24 novembre 2017

En dépit d'un discours fleuve prononcé lors du Congrès des maires, le 23 novembre, le Président n'a rien annoncé de nouveau. Ses belles paroles n'auront pas permis d'effacer six mois de décisions brutales et d'absence de concertation. Les maires, ancrés dans la réalité quotidienne des Français, demandent davantage d'écoute et de respect de leurs prérogatives.

Le prof Macron sermonne les maires

Emmanuel Macron est arrivé au congrès sous de nombreux sifflets que les organisateurs ont tenté de couvrir par de la musique. Le chef de l'État a alors « demandé » à son auditoire de ne pas le siffler, comme il le demandait à ses militants dans ses meetings.

Ce sermon de prof a été jugé par les maires particulièrement infantilisant. En outre, c'était ne pas faire la différence entre des supporters et des maires libres et forts de la légitimité que leur a donnée le suffrage universel.

Les Français sont d'ailleurs bien conscients de cette réalité puisqu'un sondage Ifop publié le 23 novembre indique que 69 % des Français soutiennent la protestation et la défiance d'une partie importante des maires face à la politique du gouvernement.

De belles paroles mais aucune réponse concrète !

Les maires de France seront repartis du congrès avec autant de questions et d'inquiétudes qu'à leur arrivée. Car, derrière les nombreux « J'ai besoin de vous », il n'y avait rien de concret ! Emmanuel Macron ne dit pas où il compte trouver les 10 milliards pour compenser la suppression de la taxe d'habitation pour 80 % des Français. Alors qu'il n'y a aucun effort pour réduire la dépense publique dans le budget 2018, on voit mal comment l'État pourra dégager des marges de manœuvre financières.

Sur la grande réforme de la fiscalité locale, le chef de l'État n'a esquissé aucune piste. Il supprime une grande partie de la taxe d'habitation aujourd'hui sans avoir aucune idée de ce qui va la remplacer.

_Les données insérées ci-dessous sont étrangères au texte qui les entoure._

Riboflavin biosynthesis in Thalassotalea euphylliae

Class: Cofactor biosynthesis. Proteins placed by automatic annotation (unreviewed entries).

Sub-pathway: 2-hydroxy-3-oxobutyl phosphate from D-ribulose 5-phosphate
Step 1 of 1: 3,4-dihydroxy-2-butanone-4-phosphate synthase (EC 4.1.99.12). Genes: ribB (DXX94_15805, A0A3E0U842)
  D-ribulose 5-phosphate = (2S)-2-hydroxy-3-oxobutyl phosphate + formate + H(+) [RHEA:18457]

Sub-pathway: 5-amino-6-(D-ribitylamino)uracil from GTP
Step 1 of 4: GTP cyclohydrolase II (EC 3.5.4.25). Genes: DXX94_02655 (A0A3E0TYK8)
  GTP + 4 H2O = 2,5-diamino-6-hydroxy-4-(5-phosphoribosylamino)-pyrimidine + formate + 2 phosphate + 3 H(+) [RHEA:23704]
Step 2 of 4: diaminohydroxyphosphoribosylaminopyrimidine deaminase (EC 3.5.4.26); 5-amino-6-(5-phosphoribosylamino)uracil reductase (EC 1.1.1.193). Genes: ribD (DXX94_15795, A0A3E0U5Q1)
  2,5-diamino-6-hydroxy-4-(5-phosphoribosylamino)-pyrimidine + H2O + H(+) = 5-amino-6-(5-phospho-D-ribosylamino)uracil + NH4(+) [RHEA:21868]
  5-amino-6-(5-phospho-D-ribitylamino)uracil + NADP(+) = 5-amino-6-(5-phospho-D-ribosylamino)uracil + NADPH + H(+) [RHEA:17845]

Sub-pathway: riboflavin from 2-hydroxy-3-oxobutyl phosphate and 5-amino-6-(D-ribitylamino)uracil
Step 1 of 2: 6,7-dimethyl-8-ribityllumazine synthase (EC 2.5.1.78). Genes: ribH (DXX94_05520, A0A3E0TZW1)
  (2S)-2-hydroxy-3-oxobutyl phosphate + 5-amino-6-(D-ribitylamino)uracil = 6,7-dimethyl-8-(1-D-ribityl)lumazine + phosphate + 2 H2O + H(+) [RHEA:26152]
Riboflavin biosynthesis in Luteibacter anthropi

Class: Cofactor biosynthesis. Proteins placed by automatic annotation (unreviewed entries).

Sub-pathway: 2-hydroxy-3-oxobutyl phosphate from D-ribulose 5-phosphate
Step 1 of 1: 3,4-dihydroxy-2-butanone-4-phosphate synthase (EC 4.1.99.12). Genes: ribB (HBF25_08905, A0A7X5ZI56)
  D-ribulose 5-phosphate = (2S)-2-hydroxy-3-oxobutyl phosphate + formate + H(+) [RHEA:18457]

Sub-pathway: 5-amino-6-(D-ribitylamino)uracil from GTP
Step 1 of 4: GTP cyclohydrolase II (EC 3.5.4.25). Genes: ribA (HBF25_03905, A0A7X5U7X2)
  GTP + 4 H2O = 2,5-diamino-6-hydroxy-4-(5-phosphoribosylamino)-pyrimidine + formate + 2 phosphate + 3 H(+) [RHEA:23704]
Step 2 of 4: diaminohydroxyphosphoribosylaminopyrimidine deaminase (EC 3.5.4.26); 5-amino-6-(5-phosphoribosylamino)uracil reductase (EC 1.1.1.193). Genes: ribD (HBF25_08890, A0A7X5ZI76)
  2,5-diamino-6-hydroxy-4-(5-phosphoribosylamino)-pyrimidine + H2O + H(+) = 5-amino-6-(5-phospho-D-ribosylamino)uracil + NH4(+) [RHEA:21868]
  5-amino-6-(5-phospho-D-ribitylamino)uracil + NADP(+) = 5-amino-6-(5-phospho-D-ribosylamino)uracil + NADPH + H(+) [RHEA:17845]

Sub-pathway: riboflavin from 2-hydroxy-3-oxobutyl phosphate and 5-amino-6-(D-ribitylamino)uracil
Step 1 of 2: 6,7-dimethyl-8-ribityllumazine synthase (EC 2.5.1.78). Genes: ribE (HBF25_08915, A0A7X5U9Y6)
  (2S)-2-hydroxy-3-oxobutyl phosphate + 5-amino-6-(D-ribitylamino)uracil = 6,7-dimethyl-8-(1-D-ribityl)lumazine + phosphate + 2 H2O + H(+) [RHEA:26152]
Riboflavin biosynthesis in Streptomyces klenkii

Class: Cofactor biosynthesis. Proteins placed by automatic annotation (unreviewed entries).

Sub-pathway: 2-hydroxy-3-oxobutyl phosphate from D-ribulose 5-phosphate
Step 1 of 1: 3,4-dihydroxy-2-butanone-4-phosphate synthase (EC 4.1.99.12); GTP cyclohydrolase II (EC 3.5.4.25). Genes: ribBA (D7231_27405, A0A3B0AX26)
  D-ribulose 5-phosphate = (2S)-2-hydroxy-3-oxobutyl phosphate + formate + H(+) [RHEA:18457]
  GTP + 4 H2O = 2,5-diamino-6-hydroxy-4-(5-phosphoribosylamino)-pyrimidine + formate + 2 phosphate + 3 H(+) [RHEA:23704]

Sub-pathway: 5-amino-6-(D-ribitylamino)uracil from GTP
Step 1 of 4: GTP cyclohydrolase II (EC 3.5.4.25). Genes: D7231_16910 (A0A3B0BGV7), ribA (D7231_17005, A0A3B0BHF5)
  GTP + 4 H2O = 2,5-diamino-6-hydroxy-4-(5-phosphoribosylamino)-pyrimidine + formate + 2 phosphate + 3 H(+) [RHEA:23704]
Step 2 of 4: diaminohydroxyphosphoribosylaminopyrimidine deaminase (EC 3.5.4.26); 5-amino-6-(5-phosphoribosylamino)uracil reductase (EC 1.1.1.193). Genes: ribD (D7231_27390, A0A3B0AXG3), ribD (D7231_16935, A0A3B0BI18)
  2,5-diamino-6-hydroxy-4-(5-phosphoribosylamino)-pyrimidine + H2O + H(+) = 5-amino-6-(5-phospho-D-ribosylamino)uracil + NH4(+) [RHEA:21868]
  5-amino-6-(5-phospho-D-ribitylamino)uracil + NADP(+) = 5-amino-6-(5-phospho-D-ribosylamino)uracil + NADPH + H(+) [RHEA:17845]

Sub-pathway: riboflavin from 2-hydroxy-3-oxobutyl phosphate and 5-amino-6-(D-ribitylamino)uracil
Step 1 of 2: 6,7-dimethyl-8-ribityllumazine synthase (EC 2.5.1.78). Genes: ribH (D7231_27410, A0A3B0AX31)
  (2S)-2-hydroxy-3-oxobutyl phosphate + 5-amino-6-(D-ribitylamino)uracil = 6,7-dimethyl-8-(1-D-ribityl)lumazine + phosphate + 2 H2O + H(+) [RHEA:26152]
Riboflavin biosynthesis in Rufibacter tibetensis

Class: Cofactor biosynthesis. Proteins placed by automatic annotation (unreviewed entries).

Sub-pathway: 2-hydroxy-3-oxobutyl phosphate from D-ribulose 5-phosphate
Step 1 of 1: 3,4-dihydroxy-2-butanone-4-phosphate synthase (EC 4.1.99.12); GTP cyclohydrolase II (EC 3.5.4.25). Genes: ribBA (DC20_03500, A0A0P0CNA9)
  D-ribulose 5-phosphate = (2S)-2-hydroxy-3-oxobutyl phosphate + formate + H(+) [RHEA:18457]
  GTP + 4 H2O = 2,5-diamino-6-hydroxy-4-(5-phosphoribosylamino)-pyrimidine + formate + 2 phosphate + 3 H(+) [RHEA:23704]

Sub-pathway: 5-amino-6-(D-ribitylamino)uracil from GTP
Step 2 of 4: diaminohydroxyphosphoribosylaminopyrimidine deaminase (EC 3.5.4.26); 5-amino-6-(5-phosphoribosylamino)uracil reductase (EC 1.1.1.193). Genes: DC20_07475 (A0A0P0CWU0)
  2,5-diamino-6-hydroxy-4-(5-phosphoribosylamino)-pyrimidine + H2O + H(+) = 5-amino-6-(5-phospho-D-ribosylamino)uracil + NH4(+) [RHEA:21868]
  5-amino-6-(5-phospho-D-ribitylamino)uracil + NADP(+) = 5-amino-6-(5-phospho-D-ribosylamino)uracil + NADPH + H(+) [RHEA:17845]

Sub-pathway: riboflavin from 2-hydroxy-3-oxobutyl phosphate and 5-amino-6-(D-ribitylamino)uracil
Step 1 of 2: 6,7-dimethyl-8-ribityllumazine synthase (EC 2.5.1.78). Genes: ribH (DC20_08330, A0A0P0CRA2)
  (2S)-2-hydroxy-3-oxobutyl phosphate + 5-amino-6-(D-ribitylamino)uracil = 6,7-dimethyl-8-(1-D-ribityl)lumazine + phosphate + 2 H2O + H(+) [RHEA:26152]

La méthode est pour le moins hasardeuse d'autant que la question de la constitutionnalité de cette mesure se pose pour deux raisons : tout d'abord la concentration de l'impôt sur 20 % de la population qui crée une inégalité devant l'impôt, ensuite l'autonomie fiscale des collectivités elle aussi garantie par la Constitution.

Aux actes Président !

Au terme de ce 100e Congrès des maires, nos édiles auront jugé le président de la République non pas à ses belles paroles mais aux actes de son gouvernement qui, depuis six mois, leur a imposé des mesures injustes et brutales sans concertation comme l'annulation de 300 millions d'euros de crédits par l'État à l'été, une ponction budgétaire de 13 milliards d'euros, la réduction brutale des emplois aidés ou encore la suppression de la taxe d'habitation. Emmanuel Macron a d'ailleurs lui-même reconnu l'échec de la Conférence des territoires qu'il avait lancée cet été.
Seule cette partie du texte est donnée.